Libertà, uguaglianza, diversità PDF

Tutti gli esseri umani nascono liberi ed eguali in dignità e diritti. Essi sono dotati di ragione e di coscienza e devono agire gli uni verso gli altri in spirito libertà, uguaglianza, diversità PDF fratellanza.


Författare: Alain Touraine.

Si può vivere insieme, liberi e diversi, ma non disuguali? Per Alain Tourain, noto sociologo, questa è la sfida fondamentale a cui il mondo postindustriale deve fare fronte. Il pensatore francese constata la deriva degli individui, scissi fra la partecipazione pubblica a un’economia sempre più mondializzata e una vita privata, sempre più costretta in comunità e identità incapaci di comunicare tra loro. A mano a mano che il neoliberismo si estende all’intero pianeta, disuguglianza e disorientamento aumentano, sia nei paesi avanzati che in quelli in via di sviluppo. L’unica soluzione percorribile è dunque l’appartenenza a una comunità aperta agli scambi con l’Altro.

Il primo articolo della Dichiarazione universale dei diritti umani. La dichiarazione universale dei diritti umani è un documento sui diritti della persona adottato dall’Assemblea Generale delle Nazioni Unite nella sua terza sessione, il 10 dicembre 1948 a Parigi con la risoluzione 217A. Votarono a favore 48 membri su 58. Nessun paese si dichiarò contrario, ma otto si astennero e due non votarono. Questo documento doveva essere applicato in tutti gli stati membri, e alcuni esperti di diritto hanno sostenuto che questa dichiarazione sia divenuta vincolante come parte del diritto internazionale consuetudinario venendo continuamente citata da oltre 50 anni in tutti i paesi. Parlamento di Vienna, il primo articolo della dichiarazione universale dei diritti umani.

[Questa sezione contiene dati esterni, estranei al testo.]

Gene set: FES
Organism: Homo sapiens
Source: Harmonizome dataset PhosphoSitePlus Substrates of Kinases
Set type: kinase
Association: substrate-kinase associations from low-throughput or high-throughput phosphoproteomics data
Measurement: association by data aggregation
FES proto-oncogene, tyrosine kinase. This gene encodes the human cellular counterpart of a feline sarcoma retrovirus protein with transforming capabilities. The gene product has tyrosine-specific protein kinase activity and that activity is required for maintenance of cellular transformation. Its chromosomal location has linked it to a specific translocation event identified in patients with acute promyelocytic leukemia but it is also involved in normal hematopoiesis as well as growth factor and cytokine receptor signaling. Alternative splicing results in multiple variants encoding different isoforms.[provided by RefSeq, Jan 2009] (NCBI Entrez Gene Database, 2242)
Link: http://www.ncbi.nlm.nih.gov/gene/2242

Genes (5):
FES, BCR, PECAM1, NSF, HCLS1
Compound: PD231108
Species: Homo sapiens
Database: Probes & Drugs

Targets (4):
- HTT (huntingtin): biochemical pActivity 4.9
- MAPK1 (mitogen-activated protein kinase 1): biochemical pActivity 5.5
- MAPT (microtubule associated protein tau): biochemical pActivity 4.4
- TP53 (tumor protein p53): biochemical pActivity 4.65
Warburg micro syndrome 2
Rattus norvegicus, Rat Genome Database disease ontology annotations

A Warburg micro syndrome that has material basis in autosomal recessive inheritance of homozygous or compound heterozygous mutation in the RAB3GAP2 gene on chromosome 1q41.

Identifier: DOID:0110717
Synonyms: MICRO SYNDROME 2; WARBM2
Parent terms: is a Warburg micro syndrome
Evidence codes: ISO sequence orthology

Genes annotated directly (1):
- Rab3gap2 (RAB3 GTPase activating non-catalytic protein subunit 2): ISO from OMIM; ISO from ClinVar PMID:16199547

Ha costituito l’orizzonte ideale della Carta dei diritti fondamentali dell’Unione europea, confluita poi nel 2004 nella Costituzione europea. Documento storico molto importante prodotto dagli Alleati in risposta agli importanti danni subiti nella seconda guerra mondiale, la Dichiarazione fa parte dei documenti di base delle Nazioni Unite insieme al suo stesso Statuto. Secondo gli Stati non democratici membri dell’ONU, la Dichiarazione Universale dei Diritti Umani non è vincolante per gli Stati membri dell’organizzazione. Tuttavia ai diritti e alle libertà in essa riconosciuti va attribuito un valore giuridico autonomo nell’ambito della comunità internazionale, dal momento che sono ormai considerati dalla gran parte delle nazioni civili. La Dichiarazione universale dei diritti umani è composta da un preambolo e da 30 articoli che sanciscono i diritti individuali, civili, politici, economici, sociali, culturali di ogni persona.

I diritti dell’individuo vanno quindi suddivisi in due grandi aree: i diritti civili e politici e i diritti economici, sociali e culturali. I conclusivi articoli 28-30 definiscono aspetti generali ed ambiti in cui non possono essere applicati, in particolare che non possano essere usati contro i principi ispiratori della dichiarazione stessa. La Dichiarazione universale dei diritti umani venne votata dall’assemblea formata in quel momento da 58 paesi. 2 paesi non parteciparono al momento del voto: Yemen e Honduras. L’Italia entrò a far parte di questa assemblea il 14 dicembre 1955. Assemblea generale delle Nazioni Unite, 10 dicembre 1948.

URL consultato il 25 novembre 2018. La Dichiarazione Universale dei diritti umani commentata dal Prof. URL consultato il 24 novembre 2018. Questa pagina è stata modificata per l’ultima volta il 7 feb 2019 alle 17:13.